Can your alimony be modified? Changed?
Not all types of alimony can be modified; only permanent periodic alimony and rehabilitative alimony can be modified.
Here are four situations that could lead to an alimony modification.
Circumstances Have Changed
If the recipient of the alimony remarries or registers as a domestic partner, this will necessitate an alimony modification.
Alimony is only paid on a permanent basis until the supported spouse remarries, lives with another person for at least 90 days, or until either spouse dies.
Financial Ability has Changed
If the provider loses their job or they get a decrease in pay, they may ask for alimony modifications. They will need to prove that their pay is less and that they can no longer pay the current amount of alimony and still be able to support themselves. On the other hand, if the recipient loses their job or gets a decrease in pay, they can ask for alimony modifications.
If the supporting spouse is retiring, then they may ask for alimony modifications.
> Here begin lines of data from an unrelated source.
Oropetium_20150105_13387 Oropetium_20150105_13393 Oropetium_20150105_13460 Oropetium_20150105_13579 Oropetium_20150105_13580 Oropetium_20150105_13620 Oropetium_20150105_13640 Oropetium_20150105_13774 Oropetium_20150105_13796 Oropetium_20150105_13800 Oropetium_20150105_13847 Oropetium_20150105_13897 Oropetium_20150105_13907 Oropetium_20150105_13994 Oropetium_20150105_14145 Oropetium_20150105_14164 Oropetium_20150105_14178 Oropetium_20150105_14201 Oropetium_20150105_14252 Oropetium_20150105_14331 Oropetium_20150105_14386 Oropetium_20150105_14387 Oropetium_20150105_14419 Oropetium_20150105_14436 Oropetium_20150105_14461
Oropetium_20150105_14478 Oropetium_20150105_14560 Oropetium_20150105_14616 Oropetium_20150105_14909 Oropetium_20150105_14918 Oropetium_20150105_14937 Oropetium_20150105_15064 Oropetium_20150105_15080 Oropetium_20150105_15098 Oropetium_20150105_15128 Oropetium_20150105_15297 Oropetium_20150105_15321 Oropetium_20150105_15338 Oropetium_20150105_15407 Oropetium_20150105_15456 Oropetium_20150105_15478 Oropetium_20150105_15519 Oropetium_20150105_15726 Oropetium_20150105_15738 Oropetium_20150105_15775 Oropetium_20150105_15876 Oropetium_20150105_15932 Oropetium_20150105_16022 Oropetium_20150105_16244 Oropetium_20150105_16331
Oropetium_20150105_16339 Oropetium_20150105_16368 Oropetium_20150105_16379 Oropetium_20150105_16442 Oropetium_20150105_16450 Oropetium_20150105_16466 Oropetium_20150105_16501 Oropetium_20150105_16523 Oropetium_20150105_16530 Oropetium_20150105_16590 Oropetium_20150105_16598 Oropetium_20150105_16644 Oropetium_20150105_16680 Oropetium_20150105_16727 Oropetium_20150105_16857 Oropetium_20150105_16957 Oropetium_20150105_17097 Oropetium_20150105_17222 Oropetium_20150105_17245 Oropetium_20150105_17263 Oropetium_20150105_17355 Oropetium_20150105_17423 Oropetium_20150105_17523 Oropetium_20150105_17573 Oropetium_20150105_17581
Oropetium_20150105_17696 Oropetium_20150105_17710 Oropetium_20150105_17773 Oropetium_20150105_18003 Oropetium_20150105_18067 Oropetium_20150105_18120 Oropetium_20150105_18121 Oropetium_20150105_18140 Oropetium_20150105_18236 Oropetium_20150105_18248 Oropetium_20150105_18249 Oropetium_20150105_18396 Oropetium_20150105_18416 Oropetium_20150105_18485 Oropetium_20150105_18512 Oropetium_20150105_18514 Oropetium_20150105_18621 Oropetium_20150105_18954 Oropetium_20150105_19111 Oropetium_20150105_19123 Oropetium_20150105_19132 Oropetium_20150105_19143 Oropetium_20150105_19180 Oropetium_20150105_19200 Oropetium_20150105_19268
Oropetium_20150105_19313 Oropetium_20150105_19339 Oropetium_20150105_19415 Oropetium_20150105_19455 Oropetium_20150105_19512 Oropetium_20150105_19531 Oropetium_20150105_19536 Oropetium_20150105_19674 Oropetium_20150105_19683 Oropetium_20150105_19723 Oropetium_20150105_19725 Oropetium_20150105_19760 Oropetium_20150105_19865 Oropetium_20150105_19880 Oropetium_20150105_19881 Oropetium_20150105_19925 Oropetium_20150105_20021 Oropetium_20150105_20039 Oropetium_20150105_20096 Oropetium_20150105_20216 Oropetium_20150105_20286 Oropetium_20150105_20399 Oropetium_20150105_20434 Oropetium_20150105_20438 Oropetium_20150105_20493
Oropetium_20150105_20612 Oropetium_20150105_20699 Oropetium_20150105_20729 Oropetium_20150105_20813 Oropetium_20150105_20839 Oropetium_20150105_20856 Oropetium_20150105_20907 Oropetium_20150105_20962 Oropetium_20150105_21008 Oropetium_20150105_21020 Oropetium_20150105_21066 Oropetium_20150105_21128 Oropetium_20150105_21142 Oropetium_20150105_21364 Oropetium_20150105_21392 Oropetium_20150105_21411 Oropetium_20150105_21413 Oropetium_20150105_21418 Oropetium_20150105_21532 Oropetium_20150105_21538 Oropetium_20150105_21547 Oropetium_20150105_21572 Oropetium_20150105_21573 Oropetium_20150105_21627 Oropetium_20150105_21678
Oropetium_20150105_21728 Oropetium_20150105_21848 Oropetium_20150105_21880 Oropetium_20150105_21920 Oropetium_20150105_21971 Oropetium_20150105_22309 Oropetium_20150105_22310 Oropetium_20150105_22492 Oropetium_20150105_22572 Oropetium_20150105_22623 Oropetium_20150105_22662 Oropetium_20150105_22664 Oropetium_20150105_22705 Oropetium_20150105_22732 Oropetium_20150105_22749 Oropetium_20150105_22774 Oropetium_20150105_22775 Oropetium_20150105_22819 Oropetium_20150105_22857 Oropetium_20150105_22913 Oropetium_20150105_23048 Oropetium_20150105_23073 Oropetium_20150105_23098 Oropetium_20150105_23127 Oropetium_20150105_23138
Oropetium_20150105_23190 Oropetium_20150105_23218 Oropetium_20150105_23263 Oropetium_20150105_23264 Oropetium_20150105_23293 Oropetium_20150105_23311 Oropetium_20150105_23388 Oropetium_20150105_23403 Oropetium_20150105_23463 Oropetium_20150105_23477 Oropetium_20150105_23498 Oropetium_20150105_23530 Oropetium_20150105_23727 Oropetium_20150105_23767 Oropetium_20150105_23892 Oropetium_20150105_23899 Oropetium_20150105_23901 Oropetium_20150105_23923 Oropetium_20150105_23939 Oropetium_20150105_23945 Oropetium_20150105_24051 Oropetium_20150105_24095 Oropetium_20150105_24110 Oropetium_20150105_24125 Oropetium_20150105_24177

The court will consider the following:
- whether retirement was contemplated when alimony was awarded;
- the age of the supporting spouse;
- the health of the supporting spouse;
- whether the retirement is mandatory or voluntary;
- whether retirement would result in a decrease in the supporting spouse’s income; and
- any other factors the court sees fit to evaluate.
Rehabilitative Amount has Changed
As the recipient, if you are receiving vocational training or you have gone back to school to gain skills and education necessary to be able to support yourself, and the amount you need to for that purpose has changed, you can ask for alimony modifications.
You would need to be able to prove that you need further support and that the only way to be able to support yourself is to complete the training or schooling.
Your spouse can also ask for alimony modifications if you have completed your degree or training.
Things to Understand
Here is a cheat sheet of bullet points for you on this topic:
- You or your spouse must prove that there has been a significant change in circumstances to justify alimony modifications.
- Alimony modifications will only be made for unanticipated changes in circumstances. This means that it was a change that neither party expected to happen when the original agreement for alimony was made.
- Once the court determines they can modify your alimony, they must consider the same factors that were used for the original alimony order to decide what the new order should be.
- Alimony modifications can be either permanent or temporary depending on the reasoning behind the modification.